Recorded data:
==============================

- Dimethylallyl diphosphate <=> N6-(delta2-Isopentenyl)-adenosine 5'-monophosphate. Dimethylallyl diphosphate + AMP <=> Diphosphate + N6-(delta2-Isopentenyl)-adenosine 5'-monophosphate (R04038, EC 2.5.1.27). Catalysed by adenylate dimethylallyltransferase (cytokinin synthase): 107465524, 107467295, 107475868, 107482664, 107486884, 107492736.
- Dihydrozeatin <=> Dihydrozeatin-O-glucoside. Dihydrozeatin + UDP-glucose <=> Dihydrozeatin-O-glucoside + UDP (R08076, EC 2.4.1.-). Catalysed by UDP-glucosyltransferase 73C: 107493633.
Shewanella_baltica_A7_bc53_testmultiplegenomes (TheMEMOLab/SalmonMicrobialGenomeAtlas_SMGA): Nucleotide interconversion
Organism: Shewanella baltica
85 reactions and 57 genes.

1. 2,3-Cyclic UMP 3-nucleotidohydrolase (23PDE2)
   2,3-cyclic UMP(1-) + H2O → 3-UMP(2-) + H+  (cytosol)
   Genes: Shewanella_baltica_A7_bc53__testmultiplegenomes.RAST.CDS.1893

2. 2,3-Cyclic CMP 3-nucleotidohydrolase (23PDE4)
   2,3-Cyclic CMP + H2O → 3-cmp + H+  (cytosol)
   Genes: Shewanella_baltica_A7_bc53__testmultiplegenomes.RAST.CDS.1893

3. 2,3-Cyclic AMP 3-nucleotidohydrolase (23PDE7)
   2,3-Cyclic AMP + H2O → 3-AMP(2-) + H+  (cytosol)
   Genes: Shewanella_baltica_A7_bc53__testmultiplegenomes.RAST.CDS.1893

4. 2,3-Cyclic GMP 3-nucleotidohydrolase (23PDE9)
   2,3-Cyclic GMP + H2O → 3-GMP + H+  (cytosol)
   Genes: Shewanella_baltica_A7_bc53__testmultiplegenomes.RAST.CDS.1893

5. Adenylate Kinase (ADK1), EC 2.7.4.3
   AMP + ATP ⇌ 2 ADP  (cytosol)
   Genes: Shewanella_baltica_A7_bc53__testmultiplegenomes.RAST.CDS.1999

6. adenylate kinase (Inorganic triphosphate) (ADK2), EC 2.7.4.3
   AMP + triphosphate(5-) ⇌ ADP + Diphosphate  (cytosol)
   Genes: Shewanella_baltica_A7_bc53__testmultiplegenomes.RAST.CDS.1999

7. Adenylate Cyclase (ADNCYC), EC 4.6.1.1
   ATP → 3,5-cyclic AMP(1-) + Diphosphate  (cytosol)
   Genes: Shewanella_baltica_A7_bc53__testmultiplegenomes.RAST.CDS.3937 or Shewanella_baltica_A7_bc53__testmultiplegenomes.RAST.CDS.4443 or Shewanella_baltica_A7_bc53__testmultiplegenomes.RAST.CDS.3522

8. 3, 5-Cyclic-Nucleotide Phosphodiesterase (PDE1), EC 3.1.4.17, 3.1.4.53
   3,5-cyclic AMP(1-) + H2O → AMP + H+  (cytosol)
   Genes: Shewanella_baltica_A7_bc53__testmultiplegenomes.RAST.CDS.4037

9. ADPribose Diphosphatase (ADPRDP), EC 3.6.1.13
   ADPribose + H2O → AMP + 2 H+ + alpha-D-Ribose 5-phosphate  (cytosol)
   Genes: Shewanella_baltica_A7_bc53__testmultiplegenomes.RAST.CDS.4039

10. Ap4A hydrolase (AP4AH), EC 3.6.1.41
   P(1),P(4)-bis(5-adenosyl) tetraphosphate(4-) + H2O → 2 ADP + 2 H+  (cytosol)
   Genes: Shewanella_baltica_A7_bc53__testmultiplegenomes.RAST.CDS.3743

11. 3, 5-Bisphosphate Nucleotidase (BPNT), EC 3.1.3.7, 3.1.3.97
   H2O + adenosine 3,5-bismonophosphate(4-) → AMP + phosphate  (cytosol)
   Genes: Shewanella_baltica_A7_bc53__testmultiplegenomes.RAST.CDS.193 or Shewanella_baltica_A7_bc53__testmultiplegenomes.RAST.CDS.3246

12. CMP nucleosidase (CMPN), EC 3.2.2.10
   CMP + H2O → cytosine + alpha-D-Ribose 5-phosphate  (cytosol)
   Genes: Shewanella_baltica_A7_bc53__testmultiplegenomes.RAST.CDS.1488
One subsystem of Shigella flexneri 2a str. 301_GCF_000006925.2.seed (wupeng1998/PEAR), a genome-scale metabolic model of Shigella flexneri 2a str. 301: 15 reactions and 13 genes.
The model file names no subsystems; reactions are grouped by the subsystem or pathway that their identifiers have in BiGG, VMH, KEGG or MetaCyc.

- L-Glutamine + Chorismate <-> L-Glutamate + ADC in the cytosol. chorismate:L-glutamine aminotransferase (EC 2.6.1.85), encoded by pabA [NP_709135.1] or pabB [NP_707310.1].
- ATP + L-Glutamate + Dihydropteroate -> ADP + Phosphate + H+ + Dihydrofolate in the cytosol. 7,8-dihydropteroate:L-glutamate ligase (ADP-forming) (EC 6.3.2.12, 6.3.2.17), encoded by folC [NP_708197.1] and folC [NP_708197.1].
- ATP + L-Glutamate + Tetrahydrofolate -> ADP + Phosphate + H+ + THF-L-glutamate in the cytosol. Tetrahydrofolate:L-glutamate gamma-ligase (ADP-forming) (EC 6.3.2.17), encoded by folC [NP_708197.1].
- ADC -> Pyruvate + H+ + ABEE in the cytosol. 4-amino-4-deoxychorismate pyruvate-lyase (EC 4.1.3.38), encoded by pabC [NP_707012.1].
- ABEE + 2-Amino-4-hydroxy-6-hydroxymethyl-7-8-dihydropteridinediphosphate -> PPi + H+ + Dihydropteroate in the cytosol. 2-amino-4-hydroxy-6-hydroxymethyl-7,8-dihydropteridine-diphosphate:4-aminobenzoate 2-amino-4-hydroxydihydropteridine-6-methenyltransferase (EC 2.5.1.15), encoded by folP [NP_708976.4] or folK [NP_706090.1].
- ABEE + 6-hydroxymethyl dihydropterin <-> H2O + Dihydropteroate in the cytosol. 2-amino-4-hydroxy-6-hydroxymethyl-7,8-dihydropteridine:4-aminobenzoate 2-amino-4-hydroxydihydropteridine-6-methenyltransferase (EC 2.5.1.15), encoded by folP [NP_708976.4] or folK [NP_706090.1].
- H2O + GTP -> Formamidopyrimidine nucleoside triphosphate in the cytosol. GTP 8,9-hydrolase (EC 3.5.4.16), encoded by folE [NP_708052.1].
- H2O + Formamidopyrimidine nucleoside triphosphate <-> Formate + H+ + 2,5-Diaminopyrimidine nucleoside triphosphate in the cytosol. formamidopyrimidine nucleoside triphosphate amidohydrolase (EC 3.5.4.16), encoded by folE [NP_708052.1].
- 2,5-Diaminopyrimidine nucleoside triphosphate <-> 2,5-Diamino-6-(5'-triphosphoryl-3',4'-trihydroxy-2'-oxopentyl)- amino-4-oxopyrimidine in the cytosol. 2,5-Diaminopyrimidine nucleoside triphosphate mutase (EC 3.5.4.16), encoded by yicP [NP_709529.1] or folE [NP_708052.1].
- 2,5-Diamino-6-(5'-triphosphoryl-3',4'-trihydroxy-2'-oxopentyl)- amino-4-oxopyrimidine -> H2O + 7,8-Dihydroneopterin 3'-triphosphate in the cytosol. 2-Amino-4-hydroxy-6-(erythro-1,2,3-trihydroxypropyl) dihydropteridine triphosphate hydrolase (EC 3.5.4.16), encoded by ybgI [NP_706522.1] or folE [NP_708052.1].
- H2O + 7,8-Dihydroneopterin 3'-triphosphate -> PPi + 2 H+ + Dihydroneopterin phosphate in the cytosol. Dihydroneopterin triphosphate pyrophosphatase (EC 3.6.1.-, 3.6.1.67), encoded by ntpA [NP_707724.2].
- 3 H2O + 7,8-Dihydroneopterin 3'-triphosphate -> 3 Phosphate + 3 H+ + Dihydroneopterin in the cytosol. 2-Amino-4-hydroxy-6-(erythro-1,2,3-trihydroxypropyl) dihydropteridine triphosphate phosphohydrolase (alkaline optimum) (EC 3.1.3.1), encoded by phoA [NP_706185.1].
- Dihydroneopterin <-> Glycolaldehyde + 6-hydroxymethyl dihydropterin in the cytosol. 2-amino-4-hydroxy-6-(D-erythro-1,2,3-trihydroxypropyl)-7,8-dihydropteridine glycolaldehyde-lyase (EC 4.1.2.25), encoded by folB [NP_708868.2].
- ATP + 6-hydroxymethyl dihydropterin -> AMP + H+ + 2-Amino-4-hydroxy-6-hydroxymethyl-7-8-dihydropteridinediphosphate in the cytosol. ATP:2-amino-4-hydroxy-6-hydroxymethyl-7,8-dihydropteridine 6'-pyrophosphotransferase (EC 2.7.6.3), encoded by folK [NP_706090.1].
- 2 NADP + Base Q <-> 2 NADPH + 3 H+ + 7-Cyano-7-deazaguanine in the cytosol. 7-aminomethyl-7-carbaguanine:NADP+ oxidoreductase (EC 1.7.1.13), encoded by queF [NP_708588.1].

Subsystem: Folate biosynthesis
One subsystem of AGORA2 Helicobacter pylori GAM260ASi, a genome-scale metabolic model of Helicobacter pylori GAM260ASi, version 2.01: 13 reactions and 11 genes.
Reactions are grouped by the subsystem they have in other AGORA2 strains.

1. 3-Mercaptopyruvate:Cyanide Sulfurtransferase, EC 2.8.1.2
   3-mercaptopyruvate + Sulfite => Pyruvate + thiosulfate(2-)  (cytoplasm)
   Genes: WP_025448709.1 or HMPREF1416_RS03980 or WP_001941823.1
   Rhea 21743; KEGG R03105

2. 3-Mercaptopyruvate Sulfurtransferase, EC 2.8.1.2
   hydrogen cyanide + 3-mercaptopyruvate => H+ + Pyruvate + thiocyanate  (cytoplasm)
   Genes: WP_001941823.1 or HMPREF1416_RS03980 or WP_025448709.1
   KEGG R03106; MetaNetX MNXR101422

3. L-methionine-S-oxide reductase, reversible, EC 1.8.4.13, 1.8.4.14
   L-Methionine Sulfoxide + Reduced thioredoxin <=> H2O + L-methionine + Oxidized thioredoxin  (cytoplasm)
   Genes: HMPREF1416_RS09910
   MetaNetX MNXR83306

4. Methionine Adenosyltransferase, EC 2.5.1.6
   ATP + H2O + L-methionine => S-Adenosyl-L-methionine + phosphate + Diphosphate  (cytoplasm)
   Genes: HMPREF1416_RS09775
   Rhea 21083; KEGG R00177; MetaNetX MNXR101407

5. S-ribosylhomocysteine cleavage enzyme, EC 4.4.1.21
   S-Ribosyl-L-homocysteine => 4,5-dihydroxy-2,3-pentanedione + L-homocysteine  (cytoplasm)
   Genes: HMPREF1416_RS08950
   MetaNetX MNXR4623

6. Cystathionine Beta-Synthase, EC 4.2.1.22
   L-homocysteine + L-serine => L-cystathionine + H2O  (cytoplasm)
   Genes: 1159044.3.732_8.peg
   Rhea 10115; KEGG R01290; MetaNetX MNXR97019

7. Cystathionine G-Lyase, EC 4.4.1.1
   L-cystathionine + H2O => 2-Oxobutanoate + L-cysteine + Ammonium  (cytoplasm)
   Genes: HMPREF1416_RS08955
   Rhea 14008; KEGG R01001; MetaNetX MNXR97012

8. O-succinylhomoserine lyase (elimination), reversible, EC 4.2.99.9
   H2O + O-Succinyl-L-homoserine <=> 2-Oxobutanoate + H+ + Ammonium + Succinate  (cytoplasm)
   Genes: WP_025448730.1
   MetaNetX MNXR84197

9. O-succinylhomoserine lyase reversible, EC 4.2.99.9
   L-cysteine + O-Succinyl-L-homoserine <=> L-cystathionine + H+ + Succinate  (cytoplasm)
   Genes: WP_025448730.1
   MetaNetX MNXR15065

10. Cysteine Desulfhydrase, EC 4.4.1.1
   L-cysteine + H2O => Hydrogen sulfide + Ammonium + Pyruvate  (cytoplasm)
   Genes: HMPREF1416_RS08955
   MetaNetX MNXR82085

11. cysteine synthase, EC 2.5.1.47
   O-Acetyl-L-serine + Hydrogen sulfide => Acetate + L-cysteine + H+  (cytoplasm)
   Genes: 1159044.3.732_8.peg
   MetaNetX MNXR30965

12. Serine acetyltransferase (EC 2.3.1.30)
   Acetyl-CoA + L-serine => O-Acetyl-L-serine + CoA  (cytoplasm)
   Genes: 1159044.3.1498_1.peg
   MetaNetX MNXR4808

13. L-Serine Ammonia-Lyase Ec:4.3.1.17
   L-serine => Ammonium + Pyruvate  (cytoplasm)
   Genes: HMPREF1416_RS09470 and HMPREF1416_RS09470
   MetaNetX MNXR84190

Genes: HMPREF1416_RS08955, 1159044.3.732_8.peg, WP_025448709.1, HMPREF1416_RS03980, WP_001941823.1, HMPREF1416_RS09775, HMPREF1416_RS09910, HMPREF1416_RS08950, 1159044.3.1498_1.peg, WP_025448730.1, HMPREF1416_RS09470

Subsystem: Methionine and cysteine metabolism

==============================

### WHAT TO PRODUCE
Each line from the top of the records above through the line containing "2,3-cyclic UMP(1-) +" needs to be transcribed exactly, and no line after it.

### RESPONSE TO THIS TASK
- Dimethylallyl diphosphate <=> N6-(delta2-Isopentenyl)-adenosine 5'-monophosphate. Dimethylallyl diphosphate + AMP <=> Diphosphate + N6-(delta2-Isopentenyl)-adenosine 5'-monophosphate (R04038, EC 2.5.1.27). Catalysed by adenylate dimethylallyltransferase (cytokinin synthase): 107465524, 107467295, 107475868, 107482664, 107486884, 107492736.
- Dihydrozeatin <=> Dihydrozeatin-O-glucoside. Dihydrozeatin + UDP-glucose <=> Dihydrozeatin-O-glucoside + UDP (R08076, EC 2.4.1.-). Catalysed by UDP-glucosyltransferase 73C: 107493633.
Shewanella_baltica_A7_bc53_testmultiplegenomes (TheMEMOLab/SalmonMicrobialGenomeAtlas_SMGA): Nucleotide interconversion
Organism: Shewanella baltica
85 reactions and 57 genes.

1. 2,3-Cyclic UMP 3-nucleotidohydrolase (23PDE2)
   2,3-cyclic UMP(1-) + H2O → 3-UMP(2-) + H+  (cytosol)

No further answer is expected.